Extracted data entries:
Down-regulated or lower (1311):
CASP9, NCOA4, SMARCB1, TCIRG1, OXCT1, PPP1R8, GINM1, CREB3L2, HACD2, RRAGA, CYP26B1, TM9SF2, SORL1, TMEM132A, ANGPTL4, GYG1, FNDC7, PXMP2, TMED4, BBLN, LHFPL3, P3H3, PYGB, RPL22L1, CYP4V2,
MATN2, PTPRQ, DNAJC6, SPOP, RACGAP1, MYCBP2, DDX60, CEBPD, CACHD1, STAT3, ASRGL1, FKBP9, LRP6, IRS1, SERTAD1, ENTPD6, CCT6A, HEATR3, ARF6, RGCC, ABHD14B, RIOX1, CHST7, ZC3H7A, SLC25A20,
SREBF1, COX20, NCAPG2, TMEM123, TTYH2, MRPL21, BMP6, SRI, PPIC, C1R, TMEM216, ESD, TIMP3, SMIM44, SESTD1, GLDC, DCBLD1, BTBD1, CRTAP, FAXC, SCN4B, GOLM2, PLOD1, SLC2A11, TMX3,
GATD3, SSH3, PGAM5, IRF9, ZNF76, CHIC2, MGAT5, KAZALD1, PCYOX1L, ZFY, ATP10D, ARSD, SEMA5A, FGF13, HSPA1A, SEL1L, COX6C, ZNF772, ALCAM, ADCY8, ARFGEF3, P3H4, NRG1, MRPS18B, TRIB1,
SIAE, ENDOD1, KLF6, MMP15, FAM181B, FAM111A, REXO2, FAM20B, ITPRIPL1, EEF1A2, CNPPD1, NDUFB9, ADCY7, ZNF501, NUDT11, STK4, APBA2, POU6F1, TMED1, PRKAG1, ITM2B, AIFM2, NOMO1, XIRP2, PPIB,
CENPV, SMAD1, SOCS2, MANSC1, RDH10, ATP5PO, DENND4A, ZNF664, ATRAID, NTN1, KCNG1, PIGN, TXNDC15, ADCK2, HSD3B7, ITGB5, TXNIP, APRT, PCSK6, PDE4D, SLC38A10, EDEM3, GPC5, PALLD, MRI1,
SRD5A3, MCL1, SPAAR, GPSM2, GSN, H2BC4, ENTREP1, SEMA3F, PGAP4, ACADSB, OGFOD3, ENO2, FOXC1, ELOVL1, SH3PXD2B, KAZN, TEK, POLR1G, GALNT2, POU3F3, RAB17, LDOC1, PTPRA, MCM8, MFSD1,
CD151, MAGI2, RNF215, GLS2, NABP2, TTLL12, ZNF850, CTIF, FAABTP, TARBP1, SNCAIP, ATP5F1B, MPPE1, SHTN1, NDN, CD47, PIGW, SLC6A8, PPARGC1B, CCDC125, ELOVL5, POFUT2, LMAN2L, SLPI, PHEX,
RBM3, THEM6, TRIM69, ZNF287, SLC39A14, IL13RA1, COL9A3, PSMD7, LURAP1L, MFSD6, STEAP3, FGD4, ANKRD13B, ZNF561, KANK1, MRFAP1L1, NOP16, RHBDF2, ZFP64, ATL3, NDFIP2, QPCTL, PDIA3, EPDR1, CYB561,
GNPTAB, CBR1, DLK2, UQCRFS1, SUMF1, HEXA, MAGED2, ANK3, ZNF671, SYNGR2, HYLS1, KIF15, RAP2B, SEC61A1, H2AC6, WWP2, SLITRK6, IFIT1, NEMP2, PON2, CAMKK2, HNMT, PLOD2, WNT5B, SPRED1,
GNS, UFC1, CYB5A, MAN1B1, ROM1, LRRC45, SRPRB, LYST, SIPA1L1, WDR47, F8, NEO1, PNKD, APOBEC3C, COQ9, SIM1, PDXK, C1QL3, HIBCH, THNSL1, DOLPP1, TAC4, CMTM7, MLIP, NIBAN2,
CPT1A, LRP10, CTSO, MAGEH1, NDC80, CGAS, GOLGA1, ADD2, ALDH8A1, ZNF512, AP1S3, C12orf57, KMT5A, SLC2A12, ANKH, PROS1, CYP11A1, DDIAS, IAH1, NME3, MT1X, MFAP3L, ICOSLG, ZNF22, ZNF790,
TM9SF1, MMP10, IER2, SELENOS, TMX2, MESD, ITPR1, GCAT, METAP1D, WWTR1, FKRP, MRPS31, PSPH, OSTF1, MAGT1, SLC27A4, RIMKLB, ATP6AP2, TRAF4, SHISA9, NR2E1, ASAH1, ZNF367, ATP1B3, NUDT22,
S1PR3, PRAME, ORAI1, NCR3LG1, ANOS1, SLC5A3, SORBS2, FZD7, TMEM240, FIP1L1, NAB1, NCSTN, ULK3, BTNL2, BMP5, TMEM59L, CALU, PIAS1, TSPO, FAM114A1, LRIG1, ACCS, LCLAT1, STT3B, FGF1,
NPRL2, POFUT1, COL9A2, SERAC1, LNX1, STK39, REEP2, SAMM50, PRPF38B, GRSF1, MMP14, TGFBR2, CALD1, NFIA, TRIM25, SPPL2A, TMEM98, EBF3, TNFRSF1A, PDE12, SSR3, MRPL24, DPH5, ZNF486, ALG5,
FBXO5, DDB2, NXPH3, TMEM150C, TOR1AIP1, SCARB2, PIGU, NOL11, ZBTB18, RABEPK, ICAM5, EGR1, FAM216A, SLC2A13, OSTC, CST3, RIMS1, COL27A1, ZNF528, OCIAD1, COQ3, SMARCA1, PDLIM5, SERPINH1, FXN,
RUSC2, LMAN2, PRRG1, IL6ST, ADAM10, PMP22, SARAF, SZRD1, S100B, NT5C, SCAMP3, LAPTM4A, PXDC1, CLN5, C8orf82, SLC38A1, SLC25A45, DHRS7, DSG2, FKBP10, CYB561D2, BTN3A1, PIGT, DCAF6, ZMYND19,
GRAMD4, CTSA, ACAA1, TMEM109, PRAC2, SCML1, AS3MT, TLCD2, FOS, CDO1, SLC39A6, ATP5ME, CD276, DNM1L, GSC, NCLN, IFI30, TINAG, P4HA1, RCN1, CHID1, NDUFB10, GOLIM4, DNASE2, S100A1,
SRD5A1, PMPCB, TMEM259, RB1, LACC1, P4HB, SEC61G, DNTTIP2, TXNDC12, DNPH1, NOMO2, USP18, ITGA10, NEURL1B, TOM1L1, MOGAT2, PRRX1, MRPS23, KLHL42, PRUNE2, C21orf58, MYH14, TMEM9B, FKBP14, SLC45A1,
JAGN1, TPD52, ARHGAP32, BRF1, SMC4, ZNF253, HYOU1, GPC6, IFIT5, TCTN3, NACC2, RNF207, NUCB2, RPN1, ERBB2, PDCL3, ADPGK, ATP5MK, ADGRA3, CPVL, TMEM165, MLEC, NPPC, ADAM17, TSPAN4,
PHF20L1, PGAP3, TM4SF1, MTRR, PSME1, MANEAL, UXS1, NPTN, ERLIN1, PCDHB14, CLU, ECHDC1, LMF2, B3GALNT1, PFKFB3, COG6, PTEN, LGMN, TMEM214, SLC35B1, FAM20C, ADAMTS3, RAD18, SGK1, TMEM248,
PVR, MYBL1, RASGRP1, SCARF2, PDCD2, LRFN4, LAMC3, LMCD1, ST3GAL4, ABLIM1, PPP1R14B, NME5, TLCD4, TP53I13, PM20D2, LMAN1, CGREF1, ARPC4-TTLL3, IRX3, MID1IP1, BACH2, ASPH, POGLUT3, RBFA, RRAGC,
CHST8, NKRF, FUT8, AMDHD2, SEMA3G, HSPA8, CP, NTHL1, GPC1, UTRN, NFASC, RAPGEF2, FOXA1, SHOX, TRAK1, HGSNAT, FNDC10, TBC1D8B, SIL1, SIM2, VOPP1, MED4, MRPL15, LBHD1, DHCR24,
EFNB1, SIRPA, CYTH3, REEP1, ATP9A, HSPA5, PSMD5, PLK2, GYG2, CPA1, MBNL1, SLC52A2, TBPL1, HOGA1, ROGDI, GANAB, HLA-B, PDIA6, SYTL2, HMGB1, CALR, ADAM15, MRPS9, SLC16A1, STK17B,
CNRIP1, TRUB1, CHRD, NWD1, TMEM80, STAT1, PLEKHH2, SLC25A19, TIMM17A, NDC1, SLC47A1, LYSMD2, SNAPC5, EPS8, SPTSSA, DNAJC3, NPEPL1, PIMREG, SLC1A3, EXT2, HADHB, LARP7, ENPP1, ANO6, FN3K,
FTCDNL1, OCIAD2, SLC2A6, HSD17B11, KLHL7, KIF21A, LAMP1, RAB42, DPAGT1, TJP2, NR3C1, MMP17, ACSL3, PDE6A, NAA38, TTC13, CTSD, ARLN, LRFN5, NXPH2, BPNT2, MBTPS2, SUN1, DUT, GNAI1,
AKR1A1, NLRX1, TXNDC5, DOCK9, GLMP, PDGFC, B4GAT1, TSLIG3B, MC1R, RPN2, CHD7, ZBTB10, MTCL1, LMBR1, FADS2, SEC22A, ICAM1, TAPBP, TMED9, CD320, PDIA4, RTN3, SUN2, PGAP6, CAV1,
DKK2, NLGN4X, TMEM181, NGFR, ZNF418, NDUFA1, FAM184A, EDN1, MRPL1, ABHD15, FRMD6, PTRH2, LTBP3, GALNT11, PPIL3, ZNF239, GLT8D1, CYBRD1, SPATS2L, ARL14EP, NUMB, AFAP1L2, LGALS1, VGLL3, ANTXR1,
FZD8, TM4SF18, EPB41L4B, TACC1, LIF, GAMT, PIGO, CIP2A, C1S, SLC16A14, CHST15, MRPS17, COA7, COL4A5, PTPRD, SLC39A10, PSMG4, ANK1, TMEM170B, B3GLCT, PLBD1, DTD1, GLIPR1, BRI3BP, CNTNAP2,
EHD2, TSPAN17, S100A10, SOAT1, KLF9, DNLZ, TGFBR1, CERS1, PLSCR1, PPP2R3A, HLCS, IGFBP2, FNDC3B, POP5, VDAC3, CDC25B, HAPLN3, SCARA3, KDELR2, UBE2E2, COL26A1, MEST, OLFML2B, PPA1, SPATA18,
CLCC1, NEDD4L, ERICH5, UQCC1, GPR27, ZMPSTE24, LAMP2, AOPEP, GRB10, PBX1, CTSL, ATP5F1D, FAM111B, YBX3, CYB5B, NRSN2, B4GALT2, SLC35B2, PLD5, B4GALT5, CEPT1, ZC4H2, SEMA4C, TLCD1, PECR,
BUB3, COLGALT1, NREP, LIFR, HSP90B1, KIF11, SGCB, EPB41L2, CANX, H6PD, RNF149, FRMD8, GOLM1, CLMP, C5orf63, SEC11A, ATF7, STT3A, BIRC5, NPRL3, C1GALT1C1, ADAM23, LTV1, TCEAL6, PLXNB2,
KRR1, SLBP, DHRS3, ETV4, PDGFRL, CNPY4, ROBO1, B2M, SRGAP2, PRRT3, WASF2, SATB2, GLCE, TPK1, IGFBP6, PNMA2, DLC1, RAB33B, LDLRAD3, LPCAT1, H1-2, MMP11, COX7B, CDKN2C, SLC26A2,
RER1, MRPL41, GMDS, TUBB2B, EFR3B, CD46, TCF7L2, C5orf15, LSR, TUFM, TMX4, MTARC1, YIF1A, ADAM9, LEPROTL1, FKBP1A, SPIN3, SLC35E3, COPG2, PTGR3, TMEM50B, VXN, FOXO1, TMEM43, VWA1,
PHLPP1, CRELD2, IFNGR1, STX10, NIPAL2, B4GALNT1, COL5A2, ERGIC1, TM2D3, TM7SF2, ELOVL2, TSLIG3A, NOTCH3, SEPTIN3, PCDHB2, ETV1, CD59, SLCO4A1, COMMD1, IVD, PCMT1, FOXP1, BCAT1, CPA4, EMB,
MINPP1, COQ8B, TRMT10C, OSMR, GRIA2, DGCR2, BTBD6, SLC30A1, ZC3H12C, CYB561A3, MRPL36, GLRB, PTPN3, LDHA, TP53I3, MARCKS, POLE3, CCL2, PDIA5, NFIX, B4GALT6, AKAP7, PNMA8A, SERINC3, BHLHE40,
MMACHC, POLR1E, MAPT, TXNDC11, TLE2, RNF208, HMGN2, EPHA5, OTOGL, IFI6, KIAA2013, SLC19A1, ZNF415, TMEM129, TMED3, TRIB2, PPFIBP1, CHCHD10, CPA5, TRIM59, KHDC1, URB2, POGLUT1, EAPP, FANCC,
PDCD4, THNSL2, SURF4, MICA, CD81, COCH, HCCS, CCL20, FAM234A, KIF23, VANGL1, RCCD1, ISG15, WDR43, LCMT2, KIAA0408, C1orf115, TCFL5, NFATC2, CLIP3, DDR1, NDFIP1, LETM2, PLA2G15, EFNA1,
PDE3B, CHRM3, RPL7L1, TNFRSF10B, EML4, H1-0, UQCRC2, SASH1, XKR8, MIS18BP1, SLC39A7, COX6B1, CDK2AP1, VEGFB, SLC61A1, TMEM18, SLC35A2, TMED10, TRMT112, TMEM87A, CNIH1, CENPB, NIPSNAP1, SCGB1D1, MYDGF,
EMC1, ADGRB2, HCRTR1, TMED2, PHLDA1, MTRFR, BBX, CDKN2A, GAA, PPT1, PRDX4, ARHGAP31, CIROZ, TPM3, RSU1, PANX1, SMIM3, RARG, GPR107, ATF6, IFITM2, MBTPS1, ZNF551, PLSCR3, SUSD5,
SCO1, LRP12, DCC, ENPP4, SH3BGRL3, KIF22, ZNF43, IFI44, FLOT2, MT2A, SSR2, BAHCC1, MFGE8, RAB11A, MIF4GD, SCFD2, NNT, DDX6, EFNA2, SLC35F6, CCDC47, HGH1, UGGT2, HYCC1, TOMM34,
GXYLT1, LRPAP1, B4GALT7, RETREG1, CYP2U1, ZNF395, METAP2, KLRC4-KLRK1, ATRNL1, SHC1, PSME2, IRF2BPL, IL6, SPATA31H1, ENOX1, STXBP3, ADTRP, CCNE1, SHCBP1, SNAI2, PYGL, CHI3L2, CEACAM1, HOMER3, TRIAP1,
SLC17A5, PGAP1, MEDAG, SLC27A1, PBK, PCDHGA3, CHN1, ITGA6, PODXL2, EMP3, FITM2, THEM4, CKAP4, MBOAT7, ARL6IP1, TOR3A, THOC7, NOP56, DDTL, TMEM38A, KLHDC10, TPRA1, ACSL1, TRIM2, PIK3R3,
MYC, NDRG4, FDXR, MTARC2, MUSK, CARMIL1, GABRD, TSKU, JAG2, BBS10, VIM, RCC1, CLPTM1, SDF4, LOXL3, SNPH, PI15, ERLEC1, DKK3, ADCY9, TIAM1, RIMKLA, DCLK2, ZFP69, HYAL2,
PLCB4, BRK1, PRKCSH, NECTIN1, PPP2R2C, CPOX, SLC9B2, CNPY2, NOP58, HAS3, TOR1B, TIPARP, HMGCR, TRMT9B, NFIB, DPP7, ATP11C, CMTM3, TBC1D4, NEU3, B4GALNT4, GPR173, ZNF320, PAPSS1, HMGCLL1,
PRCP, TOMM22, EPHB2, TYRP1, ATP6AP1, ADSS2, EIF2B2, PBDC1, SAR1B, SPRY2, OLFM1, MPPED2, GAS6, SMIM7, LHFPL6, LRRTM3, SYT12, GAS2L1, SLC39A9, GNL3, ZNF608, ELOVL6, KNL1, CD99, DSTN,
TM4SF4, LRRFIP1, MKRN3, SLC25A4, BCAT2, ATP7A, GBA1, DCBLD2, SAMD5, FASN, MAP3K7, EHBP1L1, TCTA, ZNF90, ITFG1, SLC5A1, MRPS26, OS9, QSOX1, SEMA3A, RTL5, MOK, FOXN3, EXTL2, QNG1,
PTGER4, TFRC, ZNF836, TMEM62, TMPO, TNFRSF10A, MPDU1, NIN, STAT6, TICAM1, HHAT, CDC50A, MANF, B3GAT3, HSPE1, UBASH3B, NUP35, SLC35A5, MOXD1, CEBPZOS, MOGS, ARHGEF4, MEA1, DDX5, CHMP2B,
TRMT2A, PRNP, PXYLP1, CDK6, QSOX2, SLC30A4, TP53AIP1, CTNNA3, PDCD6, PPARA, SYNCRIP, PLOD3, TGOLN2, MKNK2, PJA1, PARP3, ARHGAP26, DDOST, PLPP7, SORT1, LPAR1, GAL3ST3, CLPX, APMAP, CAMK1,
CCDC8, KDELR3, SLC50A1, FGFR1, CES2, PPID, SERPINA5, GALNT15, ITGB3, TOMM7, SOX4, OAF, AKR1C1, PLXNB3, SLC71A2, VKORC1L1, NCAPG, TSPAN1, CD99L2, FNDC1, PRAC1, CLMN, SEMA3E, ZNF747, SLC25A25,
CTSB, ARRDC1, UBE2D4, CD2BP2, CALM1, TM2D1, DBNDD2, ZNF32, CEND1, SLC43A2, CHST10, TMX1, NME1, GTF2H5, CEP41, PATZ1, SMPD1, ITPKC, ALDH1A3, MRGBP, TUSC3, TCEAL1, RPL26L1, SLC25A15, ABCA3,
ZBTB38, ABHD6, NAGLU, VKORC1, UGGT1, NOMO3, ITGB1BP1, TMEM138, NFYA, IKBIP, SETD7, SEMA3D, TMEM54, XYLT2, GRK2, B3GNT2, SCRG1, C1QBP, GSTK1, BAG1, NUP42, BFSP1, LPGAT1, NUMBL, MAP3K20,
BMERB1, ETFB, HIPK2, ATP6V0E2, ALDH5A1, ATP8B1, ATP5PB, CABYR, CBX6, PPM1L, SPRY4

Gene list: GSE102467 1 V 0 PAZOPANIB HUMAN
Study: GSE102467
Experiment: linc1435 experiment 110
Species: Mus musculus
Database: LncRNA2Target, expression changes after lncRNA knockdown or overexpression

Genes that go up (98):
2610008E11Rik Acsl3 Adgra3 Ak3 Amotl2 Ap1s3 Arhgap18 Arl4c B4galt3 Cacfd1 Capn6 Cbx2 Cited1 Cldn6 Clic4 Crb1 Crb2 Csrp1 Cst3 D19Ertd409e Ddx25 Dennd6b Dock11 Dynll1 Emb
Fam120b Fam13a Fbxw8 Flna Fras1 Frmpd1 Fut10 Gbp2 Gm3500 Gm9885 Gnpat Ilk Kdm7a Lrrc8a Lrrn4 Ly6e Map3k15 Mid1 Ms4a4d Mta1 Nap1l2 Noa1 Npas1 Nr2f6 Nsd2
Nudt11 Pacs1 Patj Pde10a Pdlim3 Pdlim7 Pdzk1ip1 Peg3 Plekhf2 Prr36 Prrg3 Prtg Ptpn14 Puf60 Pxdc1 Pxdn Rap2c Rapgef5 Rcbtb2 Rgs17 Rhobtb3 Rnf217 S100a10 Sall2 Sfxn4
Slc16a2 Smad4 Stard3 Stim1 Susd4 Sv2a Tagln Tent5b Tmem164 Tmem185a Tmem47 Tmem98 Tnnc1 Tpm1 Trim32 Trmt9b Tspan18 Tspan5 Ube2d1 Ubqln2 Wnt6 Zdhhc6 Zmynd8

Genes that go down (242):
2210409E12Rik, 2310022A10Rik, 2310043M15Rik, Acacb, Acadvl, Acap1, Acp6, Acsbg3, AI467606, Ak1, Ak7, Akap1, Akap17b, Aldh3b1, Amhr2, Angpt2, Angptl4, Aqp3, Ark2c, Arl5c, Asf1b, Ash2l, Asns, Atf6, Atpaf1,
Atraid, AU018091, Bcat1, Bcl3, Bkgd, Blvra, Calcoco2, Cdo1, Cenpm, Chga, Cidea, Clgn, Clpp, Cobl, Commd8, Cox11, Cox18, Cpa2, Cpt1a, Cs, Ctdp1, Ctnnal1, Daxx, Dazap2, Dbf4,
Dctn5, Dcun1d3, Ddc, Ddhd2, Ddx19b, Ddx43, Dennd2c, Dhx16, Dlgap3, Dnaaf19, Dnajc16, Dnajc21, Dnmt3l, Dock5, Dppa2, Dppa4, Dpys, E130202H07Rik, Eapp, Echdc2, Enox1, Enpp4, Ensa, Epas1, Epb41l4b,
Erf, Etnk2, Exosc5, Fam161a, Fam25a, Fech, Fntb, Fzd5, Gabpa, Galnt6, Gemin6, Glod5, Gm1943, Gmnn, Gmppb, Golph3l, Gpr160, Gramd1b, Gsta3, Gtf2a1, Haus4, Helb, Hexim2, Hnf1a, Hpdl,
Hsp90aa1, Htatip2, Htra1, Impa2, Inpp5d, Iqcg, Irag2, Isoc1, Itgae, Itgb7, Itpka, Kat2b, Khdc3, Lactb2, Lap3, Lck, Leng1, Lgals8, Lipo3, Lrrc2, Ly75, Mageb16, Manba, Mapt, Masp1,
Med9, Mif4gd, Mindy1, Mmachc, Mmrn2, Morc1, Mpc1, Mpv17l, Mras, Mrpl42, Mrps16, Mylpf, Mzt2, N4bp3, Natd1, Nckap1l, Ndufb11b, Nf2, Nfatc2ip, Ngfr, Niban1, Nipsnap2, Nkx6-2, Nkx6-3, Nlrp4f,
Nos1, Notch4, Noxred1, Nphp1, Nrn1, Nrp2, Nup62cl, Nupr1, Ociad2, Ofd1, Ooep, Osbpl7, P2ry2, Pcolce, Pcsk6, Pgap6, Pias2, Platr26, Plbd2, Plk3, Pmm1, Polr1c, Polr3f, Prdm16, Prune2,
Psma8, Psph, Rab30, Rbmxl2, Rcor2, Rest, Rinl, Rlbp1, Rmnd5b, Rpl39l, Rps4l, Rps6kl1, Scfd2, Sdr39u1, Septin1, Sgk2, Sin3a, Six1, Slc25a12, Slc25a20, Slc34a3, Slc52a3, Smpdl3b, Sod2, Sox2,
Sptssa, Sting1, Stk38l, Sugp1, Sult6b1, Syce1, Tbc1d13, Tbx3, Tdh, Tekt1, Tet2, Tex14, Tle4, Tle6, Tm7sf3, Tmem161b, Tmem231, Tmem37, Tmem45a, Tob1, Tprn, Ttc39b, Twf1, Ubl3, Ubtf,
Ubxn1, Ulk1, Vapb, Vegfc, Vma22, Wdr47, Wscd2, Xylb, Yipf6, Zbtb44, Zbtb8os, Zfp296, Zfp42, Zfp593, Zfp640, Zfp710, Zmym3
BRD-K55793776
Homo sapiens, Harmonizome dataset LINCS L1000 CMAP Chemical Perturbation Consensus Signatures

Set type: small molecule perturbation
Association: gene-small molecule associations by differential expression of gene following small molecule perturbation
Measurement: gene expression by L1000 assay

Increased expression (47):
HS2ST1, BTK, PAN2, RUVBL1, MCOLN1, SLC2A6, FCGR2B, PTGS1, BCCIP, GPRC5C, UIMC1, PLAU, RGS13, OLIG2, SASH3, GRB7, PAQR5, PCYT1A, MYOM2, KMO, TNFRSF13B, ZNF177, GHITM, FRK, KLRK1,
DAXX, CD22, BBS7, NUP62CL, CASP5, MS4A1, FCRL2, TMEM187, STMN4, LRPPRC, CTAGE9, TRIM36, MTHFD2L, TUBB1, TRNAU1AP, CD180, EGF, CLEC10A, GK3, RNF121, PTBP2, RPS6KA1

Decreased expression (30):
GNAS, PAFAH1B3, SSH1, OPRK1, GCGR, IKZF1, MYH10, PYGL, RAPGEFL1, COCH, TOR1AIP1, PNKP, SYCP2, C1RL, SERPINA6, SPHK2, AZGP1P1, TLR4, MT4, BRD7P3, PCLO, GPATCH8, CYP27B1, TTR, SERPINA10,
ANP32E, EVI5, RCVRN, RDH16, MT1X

About this task: What you give back should be only the lines of the records above, starting at the line with "Slc16a2 Smad4 Stard3" and ending at the line with "BRD-K55793776", restated word for word.

Answer:
Slc16a2 Smad4 Stard3 Stim1 Susd4 Sv2a Tagln Tent5b Tmem164 Tmem185a Tmem47 Tmem98 Tnnc1 Tpm1 Trim32 Trmt9b Tspan18 Tspan5 Ube2d1 Ubqln2 Wnt6 Zdhhc6 Zmynd8

Genes that go down (242):
2210409E12Rik, 2310022A10Rik, 2310043M15Rik, Acacb, Acadvl, Acap1, Acp6, Acsbg3, AI467606, Ak1, Ak7, Akap1, Akap17b, Aldh3b1, Amhr2, Angpt2, Angptl4, Aqp3, Ark2c, Arl5c, Asf1b, Ash2l, Asns, Atf6, Atpaf1,
Atraid, AU018091, Bcat1, Bcl3, Bkgd, Blvra, Calcoco2, Cdo1, Cenpm, Chga, Cidea, Clgn, Clpp, Cobl, Commd8, Cox11, Cox18, Cpa2, Cpt1a, Cs, Ctdp1, Ctnnal1, Daxx, Dazap2, Dbf4,
Dctn5, Dcun1d3, Ddc, Ddhd2, Ddx19b, Ddx43, Dennd2c, Dhx16, Dlgap3, Dnaaf19, Dnajc16, Dnajc21, Dnmt3l, Dock5, Dppa2, Dppa4, Dpys, E130202H07Rik, Eapp, Echdc2, Enox1, Enpp4, Ensa, Epas1, Epb41l4b,
Erf, Etnk2, Exosc5, Fam161a, Fam25a, Fech, Fntb, Fzd5, Gabpa, Galnt6, Gemin6, Glod5, Gm1943, Gmnn, Gmppb, Golph3l, Gpr160, Gramd1b, Gsta3, Gtf2a1, Haus4, Helb, Hexim2, Hnf1a, Hpdl,
Hsp90aa1, Htatip2, Htra1, Impa2, Inpp5d, Iqcg, Irag2, Isoc1, Itgae, Itgb7, Itpka, Kat2b, Khdc3, Lactb2, Lap3, Lck, Leng1, Lgals8, Lipo3, Lrrc2, Ly75, Mageb16, Manba, Mapt, Masp1,
Med9, Mif4gd, Mindy1, Mmachc, Mmrn2, Morc1, Mpc1, Mpv17l, Mras, Mrpl42, Mrps16, Mylpf, Mzt2, N4bp3, Natd1, Nckap1l, Ndufb11b, Nf2, Nfatc2ip, Ngfr, Niban1, Nipsnap2, Nkx6-2, Nkx6-3, Nlrp4f,
Nos1, Notch4, Noxred1, Nphp1, Nrn1, Nrp2, Nup62cl, Nupr1, Ociad2, Ofd1, Ooep, Osbpl7, P2ry2, Pcolce, Pcsk6, Pgap6, Pias2, Platr26, Plbd2, Plk3, Pmm1, Polr1c, Polr3f, Prdm16, Prune2,
Psma8, Psph, Rab30, Rbmxl2, Rcor2, Rest, Rinl, Rlbp1, Rmnd5b, Rpl39l, Rps4l, Rps6kl1, Scfd2, Sdr39u1, Septin1, Sgk2, Sin3a, Six1, Slc25a12, Slc25a20, Slc34a3, Slc52a3, Smpdl3b, Sod2, Sox2,
Sptssa, Sting1, Stk38l, Sugp1, Sult6b1, Syce1, Tbc1d13, Tbx3, Tdh, Tekt1, Tet2, Tex14, Tle4, Tle6, Tm7sf3, Tmem161b, Tmem231, Tmem37, Tmem45a, Tob1, Tprn, Ttc39b, Twf1, Ubl3, Ubtf,
Ubxn1, Ulk1, Vapb, Vegfc, Vma22, Wdr47, Wscd2, Xylb, Yipf6, Zbtb44, Zbtb8os, Zfp296, Zfp42, Zfp593, Zfp640, Zfp710, Zmym3
BRD-K55793776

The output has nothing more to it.